> [Prompt] Scan the listing and copy each line where the word "Genes" is present.

> [Data section]
Source: Rummagene, which extracts columns of genes from supplementary tables. Genes are given as human symbols even where the study used another organism, and not in the table's order.

Genes (21): IRF1, ACSL6, SLC22A5, SLC22A4, CPEB4, GNA12, MLANA, POPDC3, IL2, POLR1H, SH2B3, NAA25, IL4, IL13, TNXB, PTPN11, IL3, RASIP1, CSF2, ETS1, PDLIM4
Column: v1.xml-Table_2-GWAS_gene

Paper: PMC4344185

> [Answer box]
Source: Rummagene, which extracts columns of genes from supplementary tables. Genes are given as human symbols even where the study used another organism, and not in the table's order.
Genes (21): IRF1, ACSL6, SLC22A5, SLC22A4, CPEB4, GNA12, MLANA, POPDC3, IL2, POLR1H, SH2B3, NAA25, IL4, IL13, TNXB, PTPN11, IL3, RASIP1, CSF2, ETS1, PDLIM4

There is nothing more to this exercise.